Peter Ebdon broke the resolve of title-holder Ding Junhui to secure a Maplin UK Championship semi-final against John Higgins.
The 2002 world champion ground out a 9-5 victory, as Ding's hectic schedule finally appeared to catch up with him.
Winner of three gold medals at last week's Asian Games in Qatar, the Chinese teenager was playing competitively for the ninth day out of 10 - and last Friday flew 3,000 miles from Doha to England.
Fatigue always looked likely to set in at some stage, and today Ding was unable to reproduce the form he showed against Ryan Day and Matthew Stevens in his opening two contests.
Ebdon raced into a 4-0 lead and was 6-2 ahead after the first session, which he ended by overturning a 44-point deficit with a break of 88.
A fightback looked on the cards tonight when the 19-year-old hauled himself back to just 6-5 down.

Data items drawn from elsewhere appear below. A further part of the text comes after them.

AGORA2 Escherichia coli 2729250: O-glycan degradation
Organism: Escherichia coli 2729250
5 reactions and 3 genes.

1. GD1b synthase (GD1BS)
   CMP-N-acetyl-beta-neuraminate(2-) + ganglioside GM1 <=> CMP + GD1b + H+  (cytosol)
   Genes: WP_000347237.1 or EC2729250_RS02065

2. GD2 synthase (GD2S)
   N-Acetyl-D-galactosaminyl-1,4-beta-N-acetylneuraminyl-2,3-alpha-D- galactosyl-1,4-beta-D-glucosylceramide + CMP-N-acetyl-beta-neuraminate(2-) <=> CMP + GD2 + H+  (cytosol)
   Genes: EC2729250_RS02065 or WP_000347237.1

3. GQ1 synthase (GQ1S)
   CMP-N-acetyl-beta-neuraminate(2-) + GT1a <=> CMP + GQ1 + H+  (cytosol)
   Genes: EC2729250_RS02065 or WP_000347237.1

4. GT1b synthase (GT1BS)
   CMP-N-acetyl-beta-neuraminate(2-) + N-acetylneuraminosyl-D-galactosyl-N-acetyl-D-galactosaminyl-(N-acetylneuraminosyl)-D-galactosyl-D-glucosylceramide dianion <=> CMP + GT1b + H+  (cytosol)
   Genes: WP_000347237.1 or EC2729250_RS02065

5. Sialidase, Cytosol (Neu2) (NEU23)
   GT1b + H2O => N-acetylneuraminate + GD1b  (cytosol)
   Genes: WP_000871512.1
   MetaNetX MNXR85310
- Lignoceroyl-ACPs + Malonyl-CoA + PROTON cy <-> 3-oxo-cerotoyl-ACPs + CoA + CO2 in the cytosol. _RXN_10059_Deae, encoded by G185E-6762.
- ATP + 3'-phosphoadenosine 5'-{3-[(3R)-3-hydroxy-2,2-dimethyl-4-oxo-4-{[3-({2-[(hexacosanoyl)sulfanyl]ethyl}amino)-3-oxopropyl]amino}butyl] dihydrogen diphosphate} + Bicarbonate <-> 2-carboxyhexacosanoyl-CoA + ADP + Phosphate + PROTON cy in the cytosol. _RXN1G_4355_Deae, encoded by G185E-8095 or G185E-7554.
- a trans-delta2-cis,cis-delta21,39-C58:3-[acp] + NADH + PROTON cy <-> a cis,cis-delta21,39-C58:2-[acp] + NAD+ in the cytosol. _RXN1G_679_Deae, encoded by G185E-5668.
- a cis,cis-delta21,39-3-oxo-C58:2-[acp] + NADPH + PROTON cy <-> a cis,cis-delta-21,39-3-hydroxy-C58:2-[acyl-carrier-protein] + NADP+ in the cytosol. _RXN1G_617_Deae, encoded by G185E-5667.
- a cis,cis-delta-21,39-3-hydroxy-C58:2-[acyl-carrier-protein] <-> a trans-delta2-cis,cis-delta21,39-C58:3-[acp] + H2O in the cytosol. _RXN1G_648_Deae, encoded by G185E-4779 or G185E-4778.
- a trans-delta2-cis,cis-delta19,37-C56:3-[acp] + NADH + PROTON cy <-> a cis,cis-delta19-37-C56:2-[acp] + NAD+ in the cytosol. _RXN1G_471_Deae, encoded by G185E-5668.
- a cis,cis-delta19,37-3-oxo-C56:2-[acp] + NADPH + PROTON cy <-> a cis,cis-delta 19,37-3-hydroxy-C56:2-[acyl-carrier-protein] + NADP+ in the cytosol. _RXN1G_409_Deae, encoded by G185E-5667.
- a cis,cis-delta 19,37-3-hydroxy-C56:2-[acyl-carrier-protein] <-> a trans-delta2-cis,cis-delta19,37-C56:3-[acp] + H2O in the cytosol. _RXN1G_440_Deae, encoded by G185E-4779 or G185E-4778.
- a trans-delta2-cis,cis-delta17,35-C54:3-[acp] + NADH + PROTON cy <-> a cis,cis-delta17,35-C54:2-[acp] + NAD+ in the cytosol. _RXN1G_276_Deae, encoded by G185E-5668.
- a cis,cis-delta17,35-3-oxo-C54:2-[acp] + NADPH + PROTON cy <-> a cis,cis-delta 17,35-3-hydroxy-C54:2-[acyl-carrier-protein] + NADP+ in the cytosol. _RXN1G_184_Deae, encoded by G185E-5667.
- a cis,cis-delta 17,35-3-hydroxy-C54:2-[acyl-carrier-protein] <-> a trans-delta2-cis,cis-delta17,35-C54:3-[acp] + H2O in the cytosol. _RXN1G_220_Deae, encoded by G185E-4779 or G185E-4778.
- a trans-delta2-cis,cis-delta15,33-C52:3-[acp] + NADH + PROTON cy <-> a cis,cis-delta15,33-C52:2-[acp] + NAD+ in the cytosol. _RXN1G_1325_Deae, encoded by G185E-5668.
- a cis,cis-delta15,33-3-oxo-C52:2-[acp] + NADPH + PROTON cy <-> a cis,cis-delta 15,33-3-hydroxy-C52:2-[acyl-carrier-protein] + NADP+ in the cytosol. _RXN1G_1247_Deae, encoded by G185E-5667.
- a cis,cis-delta 15,33-3-hydroxy-C52:2-[acyl-carrier-protein] <-> a trans-delta2-cis,cis-delta15,33-C52:3-[acp] + H2O in the cytosol. _RXN1G_1278_Deae, encoded by G185E-4779 or G185E-4778.
- a trans-delta2-cis,cis-delta13,31-C50:3-[acp] + NADH + PROTON cy <-> a cis,cis-delta13,31-C50:2-[acp] + NAD+ in the cytosol. _RXN1G_1117_Deae, encoded by G185E-5668.
- a cis,cis-delta13,31-3-oxo-C50:2-[acp] + NADPH + PROTON cy <-> a cis,cis-delta 13,31-3-hydroxy C50:2-[acyl-carrier-protein] + NADP+ in the cytosol. _RXN1G_1050_Deae, encoded by G185E-5667.
- a cis,cis-delta 13,31-3-hydroxy C50:2-[acyl-carrier-protein] <-> a trans-delta2-cis,cis-delta13,31-C50:3-[acp] + H2O in the cytosol. _RXN1G_1081_Deae, encoded by G185E-4779 or G185E-4778.
- a trans-delta2-cis,cis-delta11,29-C48:3-[acp] + NADH + PROTON cy <-> a cis,cis-delta11,29-C48:2-[acp] + NAD+ in the cytosol. _RXN1G_915_Deae, encoded by G185E-5668.
- a cis,cis-delta11,29-3-oxo-C48:2-[acp] + NADPH + PROTON cy <-> a cis,cis-delta 11,29-3-hydroxy C48:2-[acyl-carrier-protein] + NADP+ in the cytosol. _RXN1G_853_Deae, encoded by G185E-5667.
- a cis,cis-delta 11,29-3-hydroxy C48:2-[acyl-carrier-protein] <-> a trans-delta2-cis,cis-delta11,29-C48:3-[acp] + H2O in the cytosol. _RXN1G_884_Deae, encoded by G185E-4779 or G185E-4778.
- a trans-delta2-cis,cis-delta9,27-C46:3-[acp] + NADH + PROTON cy <-> a cis,cis-delta9,27-C46:2-[acp] + NAD+ in the cytosol. _RXN1G_686_Deae, encoded by G185E-5668.
- a cis,cis-delta9,27-3-oxo-C46:2-[acp] + NADPH + PROTON cy <-> a cis,cis-delta9,27-3-hydroxyC46:2-[acp] + NADP+ in the cytosol. _RXN1G_613_Deae, encoded by G185E-5667.
- a cis,cis-delta9,27-3-hydroxyC46:2-[acp] <-> a trans-delta2-cis,cis-delta9,27-C46:3-[acp] + H2O in the cytosol. _RXN1G_645_Deae, encoded by G185E-4779 or G185E-4778.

But a respotted black which went Ebdon's way then proved pivotal, and it became one-way traffic.
As Ding sat in his chair with his head bowed, clearly exhausted, the 36-year-old Dubai-based player completed his triumph in style with a break of 99.
Higgins, another former world champion, swept into the semi-finals with a 9-3 demolition of Joe Perry.
The two-time former winner of the sport's second-most prestigious ranking title led 7-1 after the first session and although Perry made a century break in two of the frames he won, the Cambridgeshire player had no answer to Higgins' potting prowess.
A 128 by Perry that made it 8-2 was merely delaying the inevitable and while the world number 19 also took the next frame, Higgins wrapped it up with a 106.
'It could easily have been 4-4 after the first session because Joe missed three or four good chances in the balls,' said the 'Wizard of Wishaw'.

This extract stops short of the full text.